Homogeneity of 15N Labeling	Supply of Exogenous N (mg/kg)	Contribution Ratios of Available N Fractions (%)
		NH4+-N	NO3−-N	SON	MBN	HWDON
Actual (2–3% APE, day 45)	38.9	47.0	0.0	13.7	17.0	22.3
Theoretical (2.4% APE, day 48)	34.9	47.5	0.0	11.2	20.7	20.6

). The results showed that the target of the same abundant ¹⁵N-labeling for a different N fraction of the compost was achieved after approximately 45 days of incubation. At other incubation times, there was a dramatic difference in the APEs of the different N fractions, ranging from approximately 0–3.7%. Meanwhile, the APEs of the whole compost were 2.3% during the incubation. These results highlight that dissimilarities in different N fractions could generate bias in the contribution rate of the compost to plant N uptake, since we generally consider the APEs in different N fractions of compost to be homogenous and identical. In addition, we found that the time achieving the same ¹⁵N concentration in different N fractions was transient. Therefore, our results indicate that homogenous ¹⁵N-labeling in compost using exogenous N has a specific equilibrium time, and land-application should only be done when ¹⁵N concentrations reach equilibrium in different N pools.

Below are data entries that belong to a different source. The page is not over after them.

UTP14A (UTP14, U3 small nucleolar ribonucleoprotein, homolog A (yeast))
Signalling relations curated in SPIKE. Organism: Homo sapiens.

- Upstream: ATR regulates (effect not stated) UTP14A by phosphorylation. Stokes et al (Comb Lab) [Stokes 2007, PMID 18077418]
- Upstream: ATM regulates (effect not stated) UTP14A by phosphorylation [Matsuoka 2007, PMID 17525332]
- Interacts with: WDR33 (IP) [PMID 16169070]; LDOC1 (IP) [PMID 16189514]; HNRNPH3 (IP) [PMID 16169070]; HTT (IP) [PMID 15383276, 16713569]; RSRC1 (IP) [PMID 16169070]; ZNF24 (IP) [PMID 16169070]; VIM (IP) [PMID 15383276, 16713569]; APLP1 (IP) [PMID 15383276, 16713569]; HOOK2 (IP) [PMID 16189514]; PDZK1IP1 (IP) [PMID 16169070]; NINL (Y2H) [PMID 16189514]; ARIH2 (IP) [PMID 16169070]; PDCD5 (IP) [PMID 16169070]; RPA2 (IP) [PMID 16169070]; PTEN (IP) [PMID 16169070]; PTPRS (IP) [PMID 16169070]; RHOH (IP) [PMID 16169070]; CCDC85B (Y2H) [PMID 16189514]; RABIF (IP) [PMID 16169070]; GADD45G (IP) [PMID 15383276, 16713569]; AXIN1 (IP) [PMID 16169070]; TP53BP2 (IP) [PMID 16169070, 16713569]; LSM3 (IP) [PMID 16169070]; DLEU1 (IP) [PMID 16169070]; PIP5K1B (Y2H) [PMID 16169070]
- Interacts with: TINAGL1 (IP) [PMID 16169070]; RGS1 (IP) [PMID 16169070]; SSR1 (IP) [PMID 16169070]; CEP70 (Y2H) [PMID 16189514, 17145710]; AKTIP (IP) [PMID 16169070]; SAT1 (IP) [PMID 16169070]; LAMTOR5 (IP) [PMID 16169070]; RNF10 (IP) [PMID 16169070]; CPE (IP) [PMID 16169070]; TRDMT1 (IP) [PMID 16169070]; PHF10 (IP) [PMID 16169070]; PSG1 (IP) [PMID 16169070]; TERF1 (IP) [PMID 16169070]
- the compound affects the reaction [[1-Methyl-3-isobutylxanthine co-treated with Dexamethasone co-treated with INS1 protein] results in increased expression of FABP4 protein] (PMID 31470850)
- the compound inhibits the reaction [TGFB1 protein results in increased expression of FN1 mRNA] (PMID 15920148)
- the compound inhibits the reaction [Oxygen deficiency results in increased expression of GPER1 mRNA] (PMID 24846829)
- the compound inhibits the reaction [Estradiol results in increased expression of GREB1 mRNA] (PMID 26879975)
- the compound inhibits the reaction [Estradiol results in increased expression of IDO1 mRNA] (PMID 18367319)
- Fulvestrant inhibits the reaction [the compound inhibits the reaction [IL1B protein results in increased phosphorylation of and affects the localization of RELA protein]] (PMID 24722370)
- [the compound co-treated with IL1B protein] results in increased expression of PTGDS mRNA (PMID 12072388)
- the compound inhibits the reaction [IL1B protein results in increased expression of PLK3 mRNA] (PMID 12072388)
- the compound inhibits the reaction [IL1B protein results in increased phosphorylation of and affects the localization of RELA protein] (PMID 24722370)
- the compound inhibits the reaction [IL6 protein results in increased phosphorylation of and affects the localization of STAT3 protein] (PMID 32828944)
- the compound inhibits the reaction [IL6 protein results in increased phosphorylation of STAT3 protein] (PMID 32828944)
- the compound inhibits the reaction [lipopolysaccharide, E. coli O26-B6 results in increased expression of IL6 mRNA] (PMID 19533603)
- the compound inhibits the reaction [lipopolysaccharide, E. coli O26-B6 results in increased expression of IL6 protein] (PMID 19533603)
- the compound inhibits the reaction [Lipopolysaccharides results in increased secretion of IL6 mRNA] (PMID 15953991)
- the compound inhibits the reaction [Lipopolysaccharides results in increased secretion of IL6 protein] (PMID 15953991)
- IWR-1 compound inhibits the reaction [the compound inhibits the reaction [[1-Methyl-3-isobutylxanthine co-treated with Dexamethasone co-treated with INS1 protein] results in increased expression of PPARG protein]] (PMID 31470850)
- the compound inhibits the reaction [[1-Methyl-3-isobutylxanthine co-treated with Dexamethasone co-treated with INS1 protein] results in increased expression of PPARG protein] (PMID 31470850)
- U 0126 inhibits the reaction [the compound results in increased phosphorylation of MAPK1 protein] (PMID 17174166)
- U 0126 inhibits the reaction [the compound results in increased phosphorylation of MAPK3 protein] (PMID 17174166)
- 2-(2-amino-3-methoxyphenyl)-4H-1-benzopyran-4-one inhibits the reaction [the compound inhibits the reaction [Streptozocin results in decreased secretion of MMP2 protein]] (PMID 23471663)
- the compound inhibits the reaction [Streptozocin results in decreased expression of MMP2 mRNA] (PMID 23471663)
- the compound inhibits the reaction [Streptozocin results in decreased secretion of MMP2 protein] (PMID 23471663)
- the compound inhibits the reaction [Lipopolysaccharides results in increased phosphorylation of NFKBIA protein] (PMID 31470850)
- SFRP5 protein affects the reaction [the compound inhibits the reaction [Lipopolysaccharides results in increased phosphorylation of NFKBIA protein]] (PMID 31470850)
- [SOD1 protein mutant form affects the susceptibility to the compound] which results in increased expression of OTUD1 mRNA (PMID 33269387)
- [SOD1 protein mutant form affects the susceptibility to the compound] which results in decreased expression of OTUD3 mRNA (PMID 33269387)
- [SOD1 protein mutant form affects the susceptibility to the compound] which results in increased expression of OTUD7B mRNA (PMID 33269387)
- the compound inhibits the reaction [Estradiol results in increased expression of P2RY14 mRNA] (PMID 18367319)
Neomycin, kanamycin and gentamicin biosynthesis in Xylella fastidiosa
Subsystem of Oliveira2022 - GSM Model of the Xylella fastidiosa’s_iMS508 (BioModels MODEL2205020002), a genome-scale metabolic model of Xylella fastidiosa. It holds 1 reaction and 1 gene.

1. ATP+D-Glucose=>ADP+D-Glucose6-phosphate, EC 2.7.1.2
   D-Glucose + ATP => ADP + D-Glucose 6-phosphate  (cytoplasmic)
   Genes: B9J09_RS09330
   KEGG R00299
Pathway figure: Cathepsin family target genes in phagosomes
Paper: Cathepsin S are involved in human carotid atherosclerotic disease progression, mainly by mediating phagosomes: bioinformatics and in vivo and vitro experiments. Hailong Wang, et al. PeerJ. 2022;10:e12846. PMC8833225, F4
Automatic matches of the figure's words to Homo sapiens gene names (unchecked): STX7, VAMP3, RILP, TUBB, PIKFYVE, M6PR, MPO, CALR, STX18, TLR2, TLR4, TLR6, MARCO, CD36, C3, CD14

Caption: Fifteen genes (CTSS, CYBA, CYBB, FCGR2A, FCGR2B, HLA-DMA, HLA-DPA1, HLA-DPB1, HLA-DRA, ITGAM, ITGB2, MSR1, NCF2, TLR2, and MARCO) were significantly enriched in the phagosome signaling pathway.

In addition, the major N supply from compost was NH₄⁺-N (47.3%), followed by HWDON (21.4%) and MBN (18.9%); N derived from microbial structures is highly effective for plants, since soil microorganisms are in places where exogenous organic matter is converted into soil organic matter. The higher contribution rate of HWDON illustrated its larger relative pool capacity of compost, but that does not mean that it was easily decomposed (Table 3) (Figure 2). It has been found that HWDON accounted for 2.6–8.7% of total soil N; however, approximately three-quarters of HWDON was relatively recalcitrant [50]. Exogenous N did not nitrify because microorganisms would consume substantial energy for this process. Therefore, the contribution rate of NO₃^–-N was very low (Table 3).

5. Conclusions

Our study clarified that the transformation of N fractions in the compost changed, e.g., NH₄⁺; they first transformed into HWDON and then into microbial biomass nitrogen or other recalcitrant nitrogen. The NH₄⁺ content continuously decreased with the incubation time, independent of the glucose addition time. A high dose of glucose (40,000 mg/kg C) input caused the available N to enter the recalcitrant pool, but it did not dramatically change the microbial biomass nitrogen. A low dose of glucose (2000 mg/kg C) tended to increase the microbial biomass nitrogen and decrease SON and NH₄⁺. Importantly, we clarified that the N-labeling effectiveness for different N fractions was not the same, and a considerable difference existed in the labeling abundance of each N fraction (0% to 3.7%), compared with the total nitrogen (2.4%). Furthermore, we found that an equal labeling time existed for the different N fractions, approximately 48 days after incubation in our study, based on the simulation. These findings indicate that the N fractions of compost, especially for organic N, could be labeled with the same ¹⁵N concentrations, under the regulation of labile carbon. More importantly, the finding of an equal labeling time provides a reference for future compost labeling traits, which are essential for evaluating the real contribution rate from exogenous N to plants and other possible soil functions.